[Description of the task] Lines in the data below that contain the word "Score" are to be copied.

(Supplied records begins)

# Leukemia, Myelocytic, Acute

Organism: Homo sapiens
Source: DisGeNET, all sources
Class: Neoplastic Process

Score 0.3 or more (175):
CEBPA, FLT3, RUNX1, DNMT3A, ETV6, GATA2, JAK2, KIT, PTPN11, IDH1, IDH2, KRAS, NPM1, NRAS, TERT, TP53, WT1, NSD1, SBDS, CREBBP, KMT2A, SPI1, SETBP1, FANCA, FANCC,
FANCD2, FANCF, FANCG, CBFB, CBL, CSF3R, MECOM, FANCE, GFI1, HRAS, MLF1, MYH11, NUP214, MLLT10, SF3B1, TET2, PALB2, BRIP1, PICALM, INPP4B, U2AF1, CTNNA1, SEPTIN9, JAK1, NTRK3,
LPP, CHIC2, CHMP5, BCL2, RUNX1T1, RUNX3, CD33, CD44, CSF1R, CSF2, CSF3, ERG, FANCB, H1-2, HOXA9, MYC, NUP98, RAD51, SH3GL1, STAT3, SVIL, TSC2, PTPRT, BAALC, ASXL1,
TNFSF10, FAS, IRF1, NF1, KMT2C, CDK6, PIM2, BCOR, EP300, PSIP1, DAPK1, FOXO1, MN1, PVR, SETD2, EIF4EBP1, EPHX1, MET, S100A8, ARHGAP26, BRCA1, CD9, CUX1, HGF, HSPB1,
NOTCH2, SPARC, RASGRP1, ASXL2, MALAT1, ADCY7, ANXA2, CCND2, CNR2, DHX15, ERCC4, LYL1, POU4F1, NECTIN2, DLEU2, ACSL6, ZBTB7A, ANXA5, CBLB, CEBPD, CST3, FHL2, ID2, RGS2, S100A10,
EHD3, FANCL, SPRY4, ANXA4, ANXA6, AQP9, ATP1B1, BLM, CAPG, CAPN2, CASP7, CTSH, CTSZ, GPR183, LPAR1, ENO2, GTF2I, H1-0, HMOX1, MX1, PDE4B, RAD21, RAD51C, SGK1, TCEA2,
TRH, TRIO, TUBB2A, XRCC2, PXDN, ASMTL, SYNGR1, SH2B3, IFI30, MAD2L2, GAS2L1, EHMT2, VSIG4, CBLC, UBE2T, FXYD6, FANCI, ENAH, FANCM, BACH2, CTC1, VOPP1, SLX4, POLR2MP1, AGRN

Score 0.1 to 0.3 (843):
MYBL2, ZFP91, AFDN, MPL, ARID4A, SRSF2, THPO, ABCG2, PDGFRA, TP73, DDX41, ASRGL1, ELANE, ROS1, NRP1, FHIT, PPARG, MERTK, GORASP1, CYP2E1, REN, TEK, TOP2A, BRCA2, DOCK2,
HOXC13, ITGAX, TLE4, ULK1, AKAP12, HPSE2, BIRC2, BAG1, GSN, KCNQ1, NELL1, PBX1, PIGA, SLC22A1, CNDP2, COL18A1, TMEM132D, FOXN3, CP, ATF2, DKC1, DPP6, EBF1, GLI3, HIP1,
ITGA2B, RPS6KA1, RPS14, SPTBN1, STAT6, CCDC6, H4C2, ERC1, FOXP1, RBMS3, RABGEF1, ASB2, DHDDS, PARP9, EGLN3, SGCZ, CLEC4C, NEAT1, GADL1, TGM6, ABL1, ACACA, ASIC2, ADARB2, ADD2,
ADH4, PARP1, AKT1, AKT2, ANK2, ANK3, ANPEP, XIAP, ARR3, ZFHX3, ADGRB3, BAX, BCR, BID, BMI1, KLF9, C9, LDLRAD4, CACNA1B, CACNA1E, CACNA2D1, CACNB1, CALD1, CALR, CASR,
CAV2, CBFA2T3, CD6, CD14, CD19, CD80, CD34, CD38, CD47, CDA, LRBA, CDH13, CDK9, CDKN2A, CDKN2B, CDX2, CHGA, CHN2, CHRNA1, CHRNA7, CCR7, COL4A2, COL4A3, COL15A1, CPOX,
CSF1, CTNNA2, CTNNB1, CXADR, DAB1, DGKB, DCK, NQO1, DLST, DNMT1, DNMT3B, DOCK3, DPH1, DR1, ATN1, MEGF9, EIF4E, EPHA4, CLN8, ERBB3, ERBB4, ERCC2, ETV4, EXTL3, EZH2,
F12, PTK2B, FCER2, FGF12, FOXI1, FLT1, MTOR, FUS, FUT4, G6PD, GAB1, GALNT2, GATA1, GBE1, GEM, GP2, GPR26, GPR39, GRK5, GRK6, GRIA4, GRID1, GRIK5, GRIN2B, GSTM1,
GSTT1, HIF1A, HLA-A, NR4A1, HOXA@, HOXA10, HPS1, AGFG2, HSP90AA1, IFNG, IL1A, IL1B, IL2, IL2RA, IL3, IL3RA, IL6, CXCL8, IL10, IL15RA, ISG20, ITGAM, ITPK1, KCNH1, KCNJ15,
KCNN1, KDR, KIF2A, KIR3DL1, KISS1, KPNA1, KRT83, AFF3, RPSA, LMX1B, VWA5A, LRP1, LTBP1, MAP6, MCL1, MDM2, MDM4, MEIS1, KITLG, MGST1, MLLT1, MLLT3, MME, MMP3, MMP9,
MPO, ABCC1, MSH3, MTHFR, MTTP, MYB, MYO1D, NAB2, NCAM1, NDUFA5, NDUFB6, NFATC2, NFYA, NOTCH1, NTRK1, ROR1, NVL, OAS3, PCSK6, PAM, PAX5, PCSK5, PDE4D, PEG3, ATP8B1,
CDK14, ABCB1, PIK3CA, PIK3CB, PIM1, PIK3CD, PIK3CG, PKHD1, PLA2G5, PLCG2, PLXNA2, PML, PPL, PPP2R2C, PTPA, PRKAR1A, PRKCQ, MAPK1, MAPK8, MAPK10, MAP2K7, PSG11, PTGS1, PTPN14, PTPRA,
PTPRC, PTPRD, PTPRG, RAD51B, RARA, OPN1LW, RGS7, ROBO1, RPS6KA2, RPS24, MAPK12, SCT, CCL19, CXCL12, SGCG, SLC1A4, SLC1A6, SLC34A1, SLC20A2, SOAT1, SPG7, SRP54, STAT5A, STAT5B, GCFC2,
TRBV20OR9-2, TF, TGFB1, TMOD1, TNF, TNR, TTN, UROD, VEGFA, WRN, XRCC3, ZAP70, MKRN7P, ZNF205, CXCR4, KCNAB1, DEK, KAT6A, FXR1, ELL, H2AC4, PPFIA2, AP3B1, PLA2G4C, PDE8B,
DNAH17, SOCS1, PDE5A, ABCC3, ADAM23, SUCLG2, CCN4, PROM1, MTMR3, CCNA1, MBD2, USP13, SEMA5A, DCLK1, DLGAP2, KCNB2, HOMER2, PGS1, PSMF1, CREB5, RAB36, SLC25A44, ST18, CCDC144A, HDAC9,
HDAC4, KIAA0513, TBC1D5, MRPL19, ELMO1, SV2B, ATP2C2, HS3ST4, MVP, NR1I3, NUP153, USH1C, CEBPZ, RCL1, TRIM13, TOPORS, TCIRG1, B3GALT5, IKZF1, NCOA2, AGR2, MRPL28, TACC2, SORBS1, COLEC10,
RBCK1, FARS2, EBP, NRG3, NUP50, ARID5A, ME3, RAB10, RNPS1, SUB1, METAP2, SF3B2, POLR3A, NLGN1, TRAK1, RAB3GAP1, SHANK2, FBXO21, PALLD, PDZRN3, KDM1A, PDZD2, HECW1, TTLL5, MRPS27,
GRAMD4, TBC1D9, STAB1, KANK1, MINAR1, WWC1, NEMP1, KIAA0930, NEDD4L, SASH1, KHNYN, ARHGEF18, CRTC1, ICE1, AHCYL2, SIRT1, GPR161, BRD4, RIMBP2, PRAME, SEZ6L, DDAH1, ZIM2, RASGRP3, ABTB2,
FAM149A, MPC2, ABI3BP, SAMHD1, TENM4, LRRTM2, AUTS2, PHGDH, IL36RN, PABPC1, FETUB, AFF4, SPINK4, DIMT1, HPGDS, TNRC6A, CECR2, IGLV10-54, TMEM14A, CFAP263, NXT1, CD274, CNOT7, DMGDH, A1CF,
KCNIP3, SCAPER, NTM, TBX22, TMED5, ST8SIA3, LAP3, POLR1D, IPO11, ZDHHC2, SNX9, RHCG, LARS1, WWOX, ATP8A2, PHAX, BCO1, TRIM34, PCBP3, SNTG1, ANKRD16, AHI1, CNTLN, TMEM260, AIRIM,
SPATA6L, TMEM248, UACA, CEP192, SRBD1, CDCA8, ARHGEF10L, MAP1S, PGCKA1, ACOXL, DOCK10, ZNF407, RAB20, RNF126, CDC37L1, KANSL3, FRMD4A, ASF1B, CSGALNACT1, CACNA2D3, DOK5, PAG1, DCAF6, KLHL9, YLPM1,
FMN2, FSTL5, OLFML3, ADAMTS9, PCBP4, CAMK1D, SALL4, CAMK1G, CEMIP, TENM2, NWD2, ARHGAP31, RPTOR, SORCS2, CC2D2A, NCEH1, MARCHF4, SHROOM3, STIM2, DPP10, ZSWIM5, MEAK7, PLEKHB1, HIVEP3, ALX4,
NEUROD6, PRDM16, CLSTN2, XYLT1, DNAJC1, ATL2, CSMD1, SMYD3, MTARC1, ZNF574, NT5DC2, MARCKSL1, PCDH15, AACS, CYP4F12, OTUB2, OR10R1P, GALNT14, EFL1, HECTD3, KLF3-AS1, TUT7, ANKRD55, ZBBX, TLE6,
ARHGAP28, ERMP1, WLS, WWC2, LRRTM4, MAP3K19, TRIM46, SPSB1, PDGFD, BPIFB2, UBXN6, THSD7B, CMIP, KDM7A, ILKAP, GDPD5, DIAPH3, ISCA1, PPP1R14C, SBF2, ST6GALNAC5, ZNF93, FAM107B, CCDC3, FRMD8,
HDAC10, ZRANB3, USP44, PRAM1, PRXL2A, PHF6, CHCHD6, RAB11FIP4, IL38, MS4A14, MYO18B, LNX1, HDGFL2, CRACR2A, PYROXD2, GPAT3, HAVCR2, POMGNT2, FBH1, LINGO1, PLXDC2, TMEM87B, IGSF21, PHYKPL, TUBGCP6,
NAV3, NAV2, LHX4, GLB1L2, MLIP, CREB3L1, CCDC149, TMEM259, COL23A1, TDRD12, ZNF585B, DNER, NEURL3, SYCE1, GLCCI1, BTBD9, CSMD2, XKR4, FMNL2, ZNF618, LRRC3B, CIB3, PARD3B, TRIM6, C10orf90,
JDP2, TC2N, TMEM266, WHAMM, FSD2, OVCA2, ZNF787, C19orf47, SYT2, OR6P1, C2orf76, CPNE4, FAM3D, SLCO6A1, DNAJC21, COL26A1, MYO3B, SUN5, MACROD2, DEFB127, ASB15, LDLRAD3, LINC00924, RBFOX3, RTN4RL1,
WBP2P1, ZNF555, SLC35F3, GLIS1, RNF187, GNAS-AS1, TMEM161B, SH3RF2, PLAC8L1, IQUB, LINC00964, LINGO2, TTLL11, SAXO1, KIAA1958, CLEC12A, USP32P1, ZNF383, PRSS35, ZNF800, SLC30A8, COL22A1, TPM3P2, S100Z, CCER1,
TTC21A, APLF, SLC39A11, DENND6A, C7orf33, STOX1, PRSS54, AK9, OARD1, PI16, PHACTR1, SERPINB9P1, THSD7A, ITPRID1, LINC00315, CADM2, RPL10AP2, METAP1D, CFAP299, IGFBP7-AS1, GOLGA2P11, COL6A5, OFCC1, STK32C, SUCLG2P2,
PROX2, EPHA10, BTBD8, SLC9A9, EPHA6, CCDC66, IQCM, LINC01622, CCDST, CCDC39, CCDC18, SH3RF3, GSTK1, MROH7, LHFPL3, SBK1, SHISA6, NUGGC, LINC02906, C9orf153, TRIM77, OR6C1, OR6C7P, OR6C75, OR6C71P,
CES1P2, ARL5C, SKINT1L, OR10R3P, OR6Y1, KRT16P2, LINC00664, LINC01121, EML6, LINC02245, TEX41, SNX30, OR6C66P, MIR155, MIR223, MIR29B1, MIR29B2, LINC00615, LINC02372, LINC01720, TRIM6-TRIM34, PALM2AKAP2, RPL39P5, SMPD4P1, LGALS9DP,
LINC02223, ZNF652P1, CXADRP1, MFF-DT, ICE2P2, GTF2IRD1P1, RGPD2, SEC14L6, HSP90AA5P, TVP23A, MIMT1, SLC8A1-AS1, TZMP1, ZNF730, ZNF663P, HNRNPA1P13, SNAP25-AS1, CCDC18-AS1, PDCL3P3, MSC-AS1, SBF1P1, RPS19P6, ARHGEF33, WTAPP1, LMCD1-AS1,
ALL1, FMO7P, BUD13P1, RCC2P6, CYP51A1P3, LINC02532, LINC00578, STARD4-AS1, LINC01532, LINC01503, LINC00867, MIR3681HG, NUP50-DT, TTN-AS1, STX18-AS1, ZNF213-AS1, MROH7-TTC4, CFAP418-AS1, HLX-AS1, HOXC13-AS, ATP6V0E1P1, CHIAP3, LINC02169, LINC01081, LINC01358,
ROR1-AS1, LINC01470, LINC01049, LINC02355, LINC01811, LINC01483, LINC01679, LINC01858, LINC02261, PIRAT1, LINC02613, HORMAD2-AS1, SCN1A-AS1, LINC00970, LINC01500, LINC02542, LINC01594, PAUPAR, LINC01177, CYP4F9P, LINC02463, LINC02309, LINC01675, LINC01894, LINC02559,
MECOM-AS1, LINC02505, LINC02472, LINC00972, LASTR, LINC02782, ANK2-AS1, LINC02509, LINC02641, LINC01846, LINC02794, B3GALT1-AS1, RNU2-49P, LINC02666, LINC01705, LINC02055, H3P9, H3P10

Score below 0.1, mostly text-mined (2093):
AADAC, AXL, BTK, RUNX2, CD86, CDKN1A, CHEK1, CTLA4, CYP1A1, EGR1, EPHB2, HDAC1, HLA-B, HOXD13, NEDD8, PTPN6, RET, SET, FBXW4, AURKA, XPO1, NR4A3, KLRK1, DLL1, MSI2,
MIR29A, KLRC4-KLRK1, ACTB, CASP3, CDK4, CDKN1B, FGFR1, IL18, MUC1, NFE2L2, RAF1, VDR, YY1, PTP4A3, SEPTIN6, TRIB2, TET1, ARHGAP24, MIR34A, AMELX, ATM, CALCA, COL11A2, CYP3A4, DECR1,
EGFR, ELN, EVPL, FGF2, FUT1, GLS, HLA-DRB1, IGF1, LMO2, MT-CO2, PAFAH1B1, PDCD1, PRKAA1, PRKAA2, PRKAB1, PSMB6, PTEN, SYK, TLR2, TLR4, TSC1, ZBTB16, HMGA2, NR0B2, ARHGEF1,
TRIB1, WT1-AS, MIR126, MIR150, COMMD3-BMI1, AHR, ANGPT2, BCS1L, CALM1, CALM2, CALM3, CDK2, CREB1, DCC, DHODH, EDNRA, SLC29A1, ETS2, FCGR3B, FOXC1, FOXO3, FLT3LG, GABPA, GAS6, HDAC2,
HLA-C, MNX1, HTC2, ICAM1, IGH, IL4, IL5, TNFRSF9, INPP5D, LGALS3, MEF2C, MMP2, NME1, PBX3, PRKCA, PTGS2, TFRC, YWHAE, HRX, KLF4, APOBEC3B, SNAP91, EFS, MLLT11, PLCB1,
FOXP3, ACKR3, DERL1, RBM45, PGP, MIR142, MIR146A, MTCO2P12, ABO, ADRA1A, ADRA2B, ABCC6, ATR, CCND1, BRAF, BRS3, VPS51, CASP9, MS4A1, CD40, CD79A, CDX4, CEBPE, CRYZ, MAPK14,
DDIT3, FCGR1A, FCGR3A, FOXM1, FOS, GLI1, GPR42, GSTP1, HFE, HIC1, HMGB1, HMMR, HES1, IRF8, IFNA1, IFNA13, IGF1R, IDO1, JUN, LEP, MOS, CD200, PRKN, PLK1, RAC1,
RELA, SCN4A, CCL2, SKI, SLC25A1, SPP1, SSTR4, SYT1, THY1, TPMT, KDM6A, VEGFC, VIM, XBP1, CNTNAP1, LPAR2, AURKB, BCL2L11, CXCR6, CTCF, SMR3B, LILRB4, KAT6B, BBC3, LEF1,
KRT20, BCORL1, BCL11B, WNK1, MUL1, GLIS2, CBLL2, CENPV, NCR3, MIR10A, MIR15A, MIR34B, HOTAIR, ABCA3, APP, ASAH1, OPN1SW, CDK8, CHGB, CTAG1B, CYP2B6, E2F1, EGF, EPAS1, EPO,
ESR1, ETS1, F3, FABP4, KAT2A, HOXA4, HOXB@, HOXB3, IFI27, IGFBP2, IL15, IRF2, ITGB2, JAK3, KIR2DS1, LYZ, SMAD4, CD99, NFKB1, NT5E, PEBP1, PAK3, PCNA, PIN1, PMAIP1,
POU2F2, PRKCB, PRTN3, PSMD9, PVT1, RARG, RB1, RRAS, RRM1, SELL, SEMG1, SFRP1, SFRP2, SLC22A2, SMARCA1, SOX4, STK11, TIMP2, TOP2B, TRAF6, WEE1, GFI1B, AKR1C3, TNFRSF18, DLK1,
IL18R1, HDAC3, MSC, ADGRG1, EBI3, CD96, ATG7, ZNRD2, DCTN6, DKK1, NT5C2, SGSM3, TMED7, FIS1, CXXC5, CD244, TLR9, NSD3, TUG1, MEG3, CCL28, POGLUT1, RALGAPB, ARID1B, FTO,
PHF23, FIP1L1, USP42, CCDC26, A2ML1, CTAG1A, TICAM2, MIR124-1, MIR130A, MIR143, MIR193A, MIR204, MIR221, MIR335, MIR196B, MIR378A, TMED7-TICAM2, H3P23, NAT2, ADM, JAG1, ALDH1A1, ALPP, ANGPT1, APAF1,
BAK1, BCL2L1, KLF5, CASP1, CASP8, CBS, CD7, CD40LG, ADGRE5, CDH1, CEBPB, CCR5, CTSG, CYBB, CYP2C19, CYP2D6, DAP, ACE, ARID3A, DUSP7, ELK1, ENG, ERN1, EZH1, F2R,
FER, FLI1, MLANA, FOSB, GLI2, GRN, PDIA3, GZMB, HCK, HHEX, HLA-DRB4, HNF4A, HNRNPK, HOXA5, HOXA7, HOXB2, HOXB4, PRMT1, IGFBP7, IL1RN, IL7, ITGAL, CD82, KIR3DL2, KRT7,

(Supplied records ends)

[Result of this exercise]
Score 0.3 or more (175):
Score 0.1 to 0.3 (843):
Score below 0.1, mostly text-mined (2093):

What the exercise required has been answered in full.